Now that I was closer, I could see the blackened stump of what had been Troy in the distance, looking like a dark thumb or a mound. Nothing moved around it. The tumulus marking the tomb of Achilles reared across the plain. It was not as tall as I remembered. Wind and weather must have worn it down.

Nothing was left of the miserable house where I and the other captives had been held, but I knew exactly where it had been. And here, on the beach, I could point to the place where they had piled up the treasures they had ripped from Troy, a tottering heap of bronze and linen and pottery. Seagulls strutted there now, and foamy waves washed over it, their bubbles winking and glistening in the sand, ephemeral jewels, imitation of the stolen Trojan ones.

“Where to, my lady?” My attendants looked around, puzzled. “This way?” They pointed to Troy.

“No. Not yet.” I would circle it, visit the plain, sit by the banks of the Scamander, trudge back to the foot of Mount Ida: first see all that had surrounded Troy, edge my way toward it until I had the courage to confront it, behold my dream.

How quickly the fields had recovered. As we walked through them, pushing aside waist-high grasses and wildflowers, I looked in vain for any remnants of the hundreds of bodies of men and horses that had once strewn the fields. I would have thought such a field of death would never vanish. But vanish it had.

This part of the plain flooded in winter, but crowding upon it, at its outer edges, plowed fields and vineyards began. I could see crops growing green under the warm sun, see farmhouses. Here and there oxen were plowing. Carts, half filled with produce, waited in the fields.
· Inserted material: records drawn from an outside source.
Organism: Homo sapiens
Source: Enrichr library MCF7 Perturbations from GEO
Set type: genes differentially expressed in MCF7 cells after a perturbation
Resource: http://www.ncbi.nlm.nih.gov/geo/

Up-regulated or higher (156):
CREBRF CAMK1D TSPAN31 LHFPL2 CCDC83 ERC2 RBL2 ID1 SHFL GRB14 YPEL5 FAM110B ELF3 SLIT2 SLC12A5 CDK6 ZNF804A BIK DDIT4 SYTL2 CCDC125 MME VTCN1 TMC4 HOXC13
SIRT2 KLHL24 SALL4 TSC22D3 IFI44L DEGS1 PLGLB1 EFNA1 PLK2 N4BP3 SLC26A11 RFX5 LIMA1 DLX2 CPNE4 FAM110C BTG2 JUP ATOSA ENC1 AHRR CAMK2N1 CFAP206 IL1R1 ABCG1
MKNK2 RILPL2 YIPF1 NTN4 LOC101926996 CCNG2 BLNK CSTA MX1 COX19 ZNF750 GSAP GOLT1A EFHD1 FGF13 UGT1A10 HILPDA YPEL3 INHBB CMPK2 ID3 GPR160 ST8SIA4 PRKCD LXN
IQCH-AS1 PLGLA TRGC2 TMTC2 NUAK1 RUNDC3B GHR KRT80 NBEA LYN ZNF423 CCNDBP1 CORO2A TMEM45B TPK1 DRD1 ALDH4A1 LOC100508342 GRHL3 TCF7L1 IFIT1 VPS37A PLEKHM3 APOD ID2
RAB26 SAT2 NDP PNRC1 VMP1 KIF28P RAB27B BMF MID2 TXNIP TSPYL2 PRSS8 S100A16 TFPI LOC284379 SGCG RND3 HEATR5A TARP SH3BGRL PRR5-ARHGAP8 H2BC21 H2AC6 BCAR3 DUSP2
PIK3R3 ABCC5 H2BC4 MXD4 ASB9 ARHGAP18 LOC653602 BST2 RASD1 SOCS2 LOC100506979 LOC100129550 TNFRSF11B DYNLRB2 IGDCC3 H2BC8 TMEM150A RNF43 MB CALCOCO1 GPER1 H3C10 LOC100286909 ST3GAL5 FAM107B
MYO1B CYFIP2 OSCP1 THBS3 ID2B ATP2B1-AS1

Down-regulated or lower (444):
ABCA12, ACAT2, ACOT7, ACYP1, ADRA2A, AGR3, ANLN, APOBEC3B, ARHGAP11A, ARHGAP19, ARHGAP36, ARHGEF39, ASF1B, ASPM, ATAD2, AUNIP, AURKA, AURKB, BARD1, BCL2L12, BIRC5, BLM, BMP5, BORA, BRCA1,
BRCA2, BRIP1, BUB1, BUB1B, C12orf60, C18orf54, C1orf226, C1QTNF6, C4orf46, C5, C5orf34, C6orf141, C9orf40, CALCR, CAP2, CAV1, CBX5, CCDC138, CCDC74B, CCDC77, CCN5, CCNA2, CCNB1, CCNE2, CDC20,
CDC25A, CDC25C, CDC45, CDC6, CDC7, CDCA2, CDCA3, CDCA4, CDCA5, CDCA7, CDCA8, CDH26, CDK1, CDK2, CDKN2C, CDKN3, CDT1, CENPA, CENPE, CENPF, CENPH, CENPI, CENPK, CENPL, CENPM,
CENPN, CENPO, CENPQ, CENPS, CENPU, CENPW, CEP152, CEP55, CEP78, CEP85, CHAC2, CHAF1A, CHAF1B, CHEK1, CHEK2, CHRNA5, CHTF18, CIP2A, CIT, CKAP2L, CKLF, CKS1B, CKS2, COL21A1, CPAP,
CTHRC1, CTNNAL1, CTPS1, CTSD, CXCL12, CYP24A1, DBF4, DCK, DCLRE1A, DDIAS, DDX11, DEPDC1, DEPDC1-AS1, DEPDC1B, DHFR, DHRS2, DLGAP5, DNA2, DOK7, DONSON, DSCC1, DSN1, DTL, DUSP5, DUT,
DYNC2I2, E2F1, E2F7, E2F8, EGR3, ELOVL2, EMC3-AS1, EME1, EP300-AS1, EPR1, ERCC6L, ESPL1, EXO1, EXOSC9, EZH2, FABP5, FAM111B, FANCA, FANCB, FANCG, FANCI, FBXO5, FEN1, FHL1, FIGNL1,
FIRRM, FKBP5, FLJ45482, FOXC1, FOXM1, GAS2L3, GEM, GEN1, GGH, GINS1, GINS2, GINS3, GINS4, GLA, GMNN, GPR137C, GPR68, GPSM2, GREB1, GTSE1, H2AX, H4C3, HASPIN, HAUS1, HAUS7,
HAUS8, HELLS, HES6, HIRIP3, HJURP, HMMR, HSD17B6, HSPA2, HSPA4L, HYLS1, IGFBP4, IGSF1, IL17RB, IMPA2, INAVA, ITGB3BP, JAK2, KCNK5, KIF11, KIF14, KIF15, KIF18A, KIF18B, KIF20A, KIF22,
KIF23, KIF2C, KIF4A, KIFC1, KLK11, KNL1, KNSTRN, KNTC1, LIG1, LINC01016, LMNB1, LMNB2, LOC100128361, LOC100133660, LOC100288693, LOC100506847, LOC100506966, LOC100507307, LOC100510377, LOC389831, LOC642846, LOC81691, LRP8, LRR1, MAD2L1,
MASTL, MCM10, MCM2, MCM3, MCM4, MCM5, MCM6, MCM7, MDC1, MELK, MGP, MIR924HG, MIS18A, MIS18BP1, MKI67, MND1, MNS1, MREG, MRTO4, MSMB, MTFP1, MTFR2, MYBL1, MYBL2, MYOF,
NASP, NCAPD2, NCAPD3, NCAPG, NCAPG2, NCAPH, NDC1, NDC80, NEIL3, NEK2, NEMP1, NEURL1B, NOS1AP, NPY1R, NPY5R, NR2C2AP, NRM, NUDT1, NUF2, NUP107, NUP155, NUP85, NUSAP1, OIP5, OLFM1,
ORC1, ORC6, OVOS2P, PAQR4, PARP2, PARPBP, PBK, PCLAF, PCNA, PCP4, PDZK1, PGLYRP2, PGR, PHF19, PHGDH, PIMREG, PKIB, PKMYT1, PLK1, PLK4, PMAIP1, PMCH, POC1A, POGLUT3, POLA1,
POLA2, POLD1, POLE, POLE2, POLQ, PPIF, PPM1K, PRAG1, PRC1, PRIM1, PRSS23, PRTFDC1, PSMC3IP, PSRC1, PTPRG-AS1, PTTG1, RAB31, RACGAP1, RAD18, RAD51, RAD51AP1, RAD54B, RAD54L, RAI14, RAMP3,
RAPGEFL1, RBBP8, RBL1, RBM24, RBP7, RDM1, RECQL4, RERG, RET, RFC2, RFC3, RFC4, RFC5, RFWD3, RHNO1, RIBC2, RMI1, RMI2, RNASEH2A, RPL39L, RRM1, RRM2, RUMY4, SACK1D, SASS6,
SAXO6, SERPINA3, SERPINA5, SFN, SFR1, SFXN2, SGK1, SGK3, SGO1, SGO2, SHCBP1, SIAH2, SKA1, SKA3, SKP2, SLC25A19, SLC26A2, SLC29A1, SLC36A4, SLC39A8, SLC68A1, SLF1, SMC2, SMC4, SMIM13,
SPAG5, SPC24, SPC25, SPDL1, SPHK1, SPIN4, SPOCD1, STIL, SUV39H1, SUV39H2, SYNPO2, SYTL5, TACC3, TAF5, TCF19, TEDC2, TENT5C, TEX30, TFF1, TFF3, TIAM1, TICRR, TIPE1, TIPIN, TK1,
TLCD3A, TMEM64, TMPO, TMPO-AS1, TMPRSS4, TMSB15A, TOP2A, TOPBP1, TPBG, TPX2, TRAIP, TREX2, TRIP13, TROAP, TSPAN5, TTK, TUBA1B, TUBA4A, TUBB, TUBB2A, TUBB3, TUBB4B, TUBB6, TUBG1, TYMS,
UBE2C, UBE2S, UBE2T, UBL7-DT, UHRF1, UNG, USP1, VRK1, VXN, WDHD1, WDR76, WFS1, XRCC3, YBX2, ZGRF1, ZNF367, ZNF850, ZWILCH, ZWINT

Set: Raloxifene GSE35428 mcf7:340
Study: GSE35428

On to the foothills of Mount Ida. We passed the springhouse where Troilus had been slain, passed the troughs where once again women were washing, the distinctive slap of their clothes against the stones singing in the summer air. They laughed shrilly as they sprayed one another playfully with water.
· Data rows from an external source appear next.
Proteins Depleted In Cerebral Cortex Of R6/2 Vs WT Mice PMID30902619
Homo sapiens, Enrichr library HDSigDB Human 2021

Study: PMID:30902619
Set type: gene signatures collected for Huntington's disease research
Resource: https://www.hdinhd.org/

Genes (9):
ATP5F1A ATP5PD DPYSL2 HSPA9 PDHX PRDX2 PRDX3 SOD1 STOML2
Set: NHERF2 HCT116 knockdown GSE67931
Species: Homo sapiens
Database: Enrichr library RNA-Seq Disease Gene and Drug Signatures from GEO
Study: GSE67931
Set type: genes differentially expressed between conditions of a GEO RNA-seq study
Resource: http://www.ncbi.nlm.nih.gov/geo/

Up-regulated or higher (497):
ABCA2, ABCA7, ABCC3, ACACA, ACIN1, ACTB, ACTG1, ACTN4, ADAM19, ADAM9, ADGRE5, ADGRG1, ADM, AGRN, AHNAK, AHNAK2, AKAP12, AL513122, ALCAM, ALDOA, ALDOC, ANGPTL4, ANKRD10, ANKRD11, ANO1,
ANXA1, ANXA2, ANXA3, AP1S3, AP3S1, APLP2, APOBEC3G, APP, ARL4C, ARPC1B, ARPC3, ASPH, ATG12, ATP1A1, ATP2A2, ATP6AP1, ATXN2L, ATXN3, ATXN7L3B, AXL, B2M, B3GALT5, B4GALT5, BAG3, BAZ2A,
BCL2L1, BCL9L, BHLHE40, BIK, BMP1, BMP4, BNIP3, BRD2, BSG, CA9, CACUL1, CALM3, CALR, CALU, CANX, CAP1, CAPN2, CAV1, CAV2, CAVIN1, CCND1, CD109, CD151, CD44, CDC25B,
CDC42BPA, CDCP1, CDH3, CDKN1A, CELF1, CHD4, CHPF, CLDN4, CLSTN1, CLU, CNOT12, COL18A1, COL1A1, COL6A1, COL6A2, COL7A1, COL9A3, COLGALT1, COPA, COPG1, COX7C, CRABP2, CRKL, CSPG4, CTNND1,
CTSA, CTSD, CTTN, CUEDC1, CYB5R3, CYP24A1, DCBLD2, DDIT4, DDOST, DDR1, DES, DHCR24, DKK1, DLG5, DNAJA4, DNAJB1, DNM2, DOT1L, DSC2, DSG2, DST, DUSP4, DVL1, DYNLL2, ECE1,
EEF1A1, EEF1A2, EEF1D, EEF2, EFNB2, EGFR, EGR1, EHBP1L1, EHD2, EIF2S3, EIF3C, EIF3D, EIF3L, EIF4A2, ELF3, ELFN2, EMC1, ENO1, ENO2, EPHA2, EPS8L2, EREG, ERO1A, ERRFI1, EZR,
F2RL1, FAM120A, FAM3C, FAM3C2P, FASN, FAT1, FGFR1, FGFRL1, FKBP4, FLII, FLNA, FLNC, FLOT1, FOSL1, FOSL2, FSTL3, FTH1, GANAB, GAPDH, GBF1, GCN1, GDF15, GDI1, GLG1, GNL3,
GOLGA8A, GOLGA8B, GPC1, GPI, GRN, GYS1, H1-0, HDAC1, HDLBP, HK2, HLA-A, HLA-B, HLA-C, HMGA1, HMGA2, HOOK2, HPCAL1, HS3ST1, HSP90AA1, HSP90AB1, HSP90B1, HSPA1B, HSPA5, HSPA8, HSPB1,
HSPD1, HSPG2, HSPH1, HTR7, HUWE1, HYOU1, IER2, IER5L, IGF2R, IGFBP6, INF2, INTS11, INTS3, IPO5, IPO7, IRS1, ITGA3, ITGA5, ITGA6, ITGB4, ITPR3, ITPRIPL2, JADE2, JAG2, JMJD6,
JUN, JUNB, KCNH3, KCNN4, KDM3A, KDM4B, KHSRP, KIAA2013, KLK6, KLK7, KMT2D, KPNB1, KRT18, KRT19, KRT6B, KRT8, LAMA3, LAMA5, LAMB2, LAMB3, LAMC2, LASP1, LDHA, LDLR, LENG8,
LGALS1, LGALS3BP, LIF, LIMK1, LMNA, LMNB2, LOXL2, LRRK1, LTBP3, LTBP4, LTBR, LZTS2, MALL, MAT2A, MAVS, MBNL2, MCAM, MDM2, MELTF, MGAT4B, MIDN, MISP, MKI67, MKNK2, MLEC,
MLPH, MMP15, MPRIP, MROH6, MSN, MST1R, MSX1, MT-CO1, MT-CYB, MT-ND4, MT-ND4L, MT-ND5, MT2A, MTDH, MTUS1, MVP, MYADM, MYH4, MYH9, MYO15B, MYO1C, MYO1E, MYOF, NAT10, NBEAL2,
NCOR2, NDRG1, NF2, NFE2L1, NFKB2, NHERF1, NIBAN2, NOMO1, NOMO2, NOP56, NPEPPS, NPIPB5, NR1D1, NTSR1, NUP210, OAS3, OBSCN, OGA, ONECUT3, OS9, OSBPL3, P4HA1, P4HA2, P4HB, PABIR2,
PABPC1, PABPC4, PALLD, PCSK5, PCSK9, PDCD11, PDE4B, PDIA3, PDIA4, PDIA6, PDP1, PER1, PFKFB4, PFKP, PGAM1, PGK1, PHC2, PHLDA2, PIEZO1, PKD1, PKP3, PLAU, PLAUR, PLBD2, PLCD3,
PLEC, PLIN3, PLOD1, PLOD2, PLOD3, PLP2, PLXNA1, PLXNA3, PLXNB2, PMAIP1, PNN, POFUT4, POGZ, PPFIBP1, PPIB, PPP1R10, PPP1R13L, PRKCSH, PRKDC, PRPF8, PRRC2A, PTP4A1, PTPN14, PTPRF, PXN,
QSOX1, RAB3B, RABL6, RAC2, RAD23B, RANGAP1, RNF213, RPL11, RPN1, RPN2, RPS2, RPS2P5, RPS3A, RPSA, RRBP1, RUNX1, S100A10, S100A14, S100A2, S100A4, S100A6, SCD, SCNN1A, SDC4, SDF4,
SEL1L3, SEMA3B, SEMA4B, SEMA6B, SERPINB1, SERPINB6, SERPINE2, SERPINH1, SERTAD2, SFN, SHANK3, SLC16A3, SLC1A5, SLC20A1, SLC25A37, SLC26A6, SLC2A1, SLC2A3, SLC38A10, SLC3A2, SLC4A2, SLC7A5, SLC9A7, SLCO4A1, SMURF2,
SNRNP200, SOX9, SPATS2L, SPINT1, SPINT2, SPTAN1, SPTBN1, SPTBN5, SQSTM1, SRCAP, SREBF1, SRRM2, STC2, STIP1, STK39, STMN3, STRA6, STT3A, STX16, STX1A, SUMF2, SUN1, SUN2, SUSD2, SYTL1,
SYTL3, TGFA, THBS1, TIMP2, TINAGL1, TKT, TLN1, TMBIM6, TMC6, TMED2, TMEM123, TNFRSF10B, TNFRSF12A, TNFRSF6B, TNFSF9, TNRC18, TOP1, TPBG, TPCN1, TPM2, TPM4, TPT1, TRIB1, TRIM8, TRIOBP,
TRIP10, TSC22D1, TULP3, TXNRD1, TYMP, UBC, UBE2H, UBR4, UPF1, VEGFA, VIM, VMP1, WASH5P, WDR1, XPO6, XRCC6, YWHAE, YWHAG, ZBTB20, ZBTB4, ZNF385A, ZNFX1

Down-regulated or lower (497):
PTPRK, CCDC14, TIA1, TACSTD2, TP53, SLTM, RACK1, ARHGEF12, RPLP0, RASSF3, UBB, CSDE1, ID3, RPS5, RPL27, ERH, IDH2, BBLN, CYTH2, INPP4B, ZDHHC2, MTRNR2L12, EWSR1, PAPSS1, FARP1,
USP34, RBM3, EVPL, RPL15, AC255361, RPL30, SRSF9, CSNK1A1, HOXA9, PSMB5, GMFB, RPL3, RPL13, NOP53, PSMB4, SYNE2, DDX3Y, FBL, CFL1, ENAH, HMGB1, TFDP1, ETV4, ENY2, ARHGDIA,
GNG5, SHISA5, PCNA, PPIP5K2, CD81, ATP5MC3, BZW1, RAB11A, RPL36A, RPS29, ZFP36L1, BTF3, H2AZ1, RPS26, YWHAQ, RPS27, USP11, JMJD1C, ATF7IP, PRDX2, TFDP2, RPS7, RPLP2, GOLGB1, IFITM3,
MDH2, RAN, EMP1, PTMS, MACROH2A1, PPA1, JUP, HNRNPL, MTA1, PRDX5, FDFT1, CNBP, MYO6, RHOA, LUC7L3, MSI2, PEBP1, BAIAP3, DCXR, FLNB, TUBB, RPL41, PKIB, EDF1, RALY,
IGF2, GPX4, APH1A, PTPN11, CAMK2D, ATP5PB, ADH5, KHDRBS1, NIPSNAP1, PARP1, IGSF9, GTF2IP1, JPT1, CD46, MFAP2, FBRSL1, RNF43, NFAT5, PSME1, UBXN4, RPL35A, PLEKHA1, IFI27, ABCE1, PARP9,
XRCC5, RERE, DTX3L, RPS9, FAU, RPL7A, RBMX, KRR1, HNRNPK, NUCKS1, SFT2D2, ARL4A, NDUFS5, PSMA7, MIF, RPS10, WDR45B, MYL6, SBK1, NEDD4L, SINHCAF, RPL10, RPS3, TRIM28, EFHD2,
HMGB3, NDUFS6, VAT1, ARHGAP29, NLN, SMARCE1, ASAP2, APOL6, RPL32, RPS15, TP53I11, CALD1, CNN3, ACTR1A, APEX1, UBR5, MATR3, RPS6, CYC1, ZNF664, ASAP1, EIF5B, BRD3, TUFM, MT-ND3,
PPP1CC, SMCHD1, KLHL24, EIF2AK2, DDX5, VPS13A, RPL18A, RPLP1, PDZD8, SPIN1, SEMA3A, ODC1, YWHAB, NUCLEOLIN, NME1, SLC25A6, RPS27A, RPL29, STAT1, TPM3, SRP9, HNRNPC, MT-CO2, SLC25A5, PPP3CA,
CHCHD2, RPL35, ILF2, CYB5B, NPM1, SNRPA, SLC12A2, RPL9, RRM2, L3MBTL3, RANBP2, PDCD4, USP22, PRKAR1A, TMSB4X, CHD3, PARP14, HMGCS1, AFDN, XRN2, STRA13, TAOK1, MCM7, SFPQ, OLFM2,
SSX2IP, RPS28, ZC3H11A, PTMA, PDLIM5, TNFSF18, MAN1A1, CNTNAP3B, PSMD13, GSR, HNRNPA2B1, SRSF11, ITPRID2, DNPH1, AREG, TASOR2, STARD7, MT-ND6, RPL36, RPL28, HDGF, GTF2IP4, SESTD1, RC3H1, ATRX,
RPS21, RPS23, MTRNR2L1, CCT2, RPL8, SNRPB, LAMB1, TMEM106B, ZC3H13, CHMP1A, CADM4, STMN1, RPL6, RPS17, FLOT2, ZKSCAN1, ITGA2, TNIK, ATP5F1A, KPNA2, PHLDB2, CSTB, RNF141, RPL37A, YAP1,
RPL38, PAM, RPL17, CYCS, RPL10A, IFI44, DBN1, RPL4, PON2, SUB1, RHOBTB3, CBX2, KIAA0040, TNFSF4, MT-ND1, BAG6, NDUFS2, HNRNPR, ABHD10, RPS4X, SNRNP70, SH3D19, PAIP1, SMARCD1, WSB1,
GJA1, ENC1, TEAD2, LGALS9, CCAR1, PRPF40A, RPS16, RPL12, RBBP4, TMEM132A, CIRBP, TBC1D16, SLC38A1, HMGB2, PAXBP1, KDM1A, PRMT1, RPS18, PCM1, MTATP6P1, CKB, BPTF, COX6A1, CTXN1, RBBP8,
UBA52, TCF7L2, SLC25A3, SHTN1, CUX1, ZNF704, RPS4Y1, NONO, RAD21, ABL1, BRD7, SLC6A6, DECR1, RPL5, BZW2, RPL19, RPL31, CUEDC2, COTL1, HECTD1, PPP2R1A, COX6B1, TOMM20, UQCRH, RPS12,
RPS11, PSMB7, GALNT7, BTBD1, CTSB, UHMK1, GPCPD1, RPL13A, RPS20, SEMA3C, SKP1, MEGF6, ISG15, H3-3A, RPS25, LYPLA2, NDUFB9, GNAI1, MACROH2A2, HNRNPAB, HIP1R, MT-ND2, RPS14, RPL23, GSTP1,
SLC25A1, RAB13, TELO2, SET, RIGI, SOX4, NKTR, JAG1, NUDT3, BEX3, C8orf33, ABLIM1, MAGEA3, NHP2, GULP1, C12orf57, MAP1B, RPS13, OXA1L, TEAD1, SRSF5, RCN2, PTPN12, ETS2, ID2,
SF3B1, CFAP97, KITLG, EIF5A, COX4I1, PFN1, SAMD9, CTNNB1, TM4SF1, RAB11B, RPL37, IFIT1, AK3, NME2, TOP2B, RBM8A, TUBA1A, DDAH2, LY6E, MAL2, DNAJC10, MACC1, SAT1, PRDX6, SUMO2,
MT-ATP6, OSBPL8, FKBP5, ARPP19, RPL34, MARCKSL1, UBE2I, MED13, H3-3B, TUBB3, SUPT4H1, LDHB, SDHD, DNAJC22, TPI1, AOPEP, SORBS3, AC010970, UQCRB, CLDN7, MEX3A, NDUFV1, MGST1, TTC3, PIK3C2A,
CCDC50, DDX46, LAPTM4B, PSME3, GLUL, RPL22L1, APEH, RPL24, EIF3CL, RPL27A, SMG1, VOPP1, TUBA1B, COX6C, CPNE1, BST2, KLF6, SRSF6, CD24, ITGAV, CDK4, PHB2, PLEKHA4, MRPL12, YBX1,
ACSL5, EIF4A1, TXLNGY, ADGRA3, RPL18, LIMA1, ANXA11, DUSP6, RPS19, MORF4L1, CCNI, HNRNPA0, PRKACB, RBM15B, ZFP36L2, RPS8, TAP2, HNRNPM, EIF3G, UBE2E3, TMSB10, OTUB1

The ground rose, and stony outcrops told us we were nearing Mount Ida. Would the hot and cold spring fountains still be there? We rounded a bend and I saw them, the stones crumbling, but the hot water still tumbling out, with its cold twin gushing beside it. Behind it wound the beginning of the path up the mountain. The path I had traveled twice with Andromache.

“A moment,” I told my guards. I had to draw away and think of her, wherever she had gone. Oh, Andromache, I pray that you are content. Happiness is impossible, but contentment, yes, that is within reach. I picked a stem of white wildflowers and scattered their blossoms in her honor.

I turned back to my guards and then in the distance I saw the little house from my dream. It was of stone, its tiled roof neatly shining, and surrounded by olive trees. Who was in it? Why had I dreamed of it? Yet I knew my special sight had granted me the vision, and I must honor that.

“There.” I pointed at it. “We go there.”

It seemed to recede before our eyes. It was much farther away than it looked, sitting surrounded by its fields and masked by the olive trees guarding it. Nothing stirred in the noonday sun; no dogs barked or laborers looked up. But it was too well kept to be deserted. Someone lived there.

We entered the welcome shade of the olive trees, their branches shivering in the slight breeze. The house was in shadow. I told them, “Wait for me.” I must go alone-to what, I did not know.

The door was a stout one of painted wood. I knocked on it once, twice. If the door did not open, I would wait. But the dream must not be denied. I was compelled to follow it. I had come all this way to do so.

It did open. A woman stared out at me. I had never seen her before. “What is it?” Her voice was sharp.

“I do not know,” I said. I could give no other answer. I should have prepared one. How foolish.

“Who are you?” she demanded.

“I am Helen of Sparta, late of Troy.”

Now the door swung open wider. She gaped at me, frowning. “It is even so?” she asked.

“Yes.” I pulled my head covering off my hair. But that gesture no longer guaranteed recognition. Helen, the Helen who had called a thousand ships to Troy, would be eternally young. She was in stories and poems, so she must, perforce, be so in life.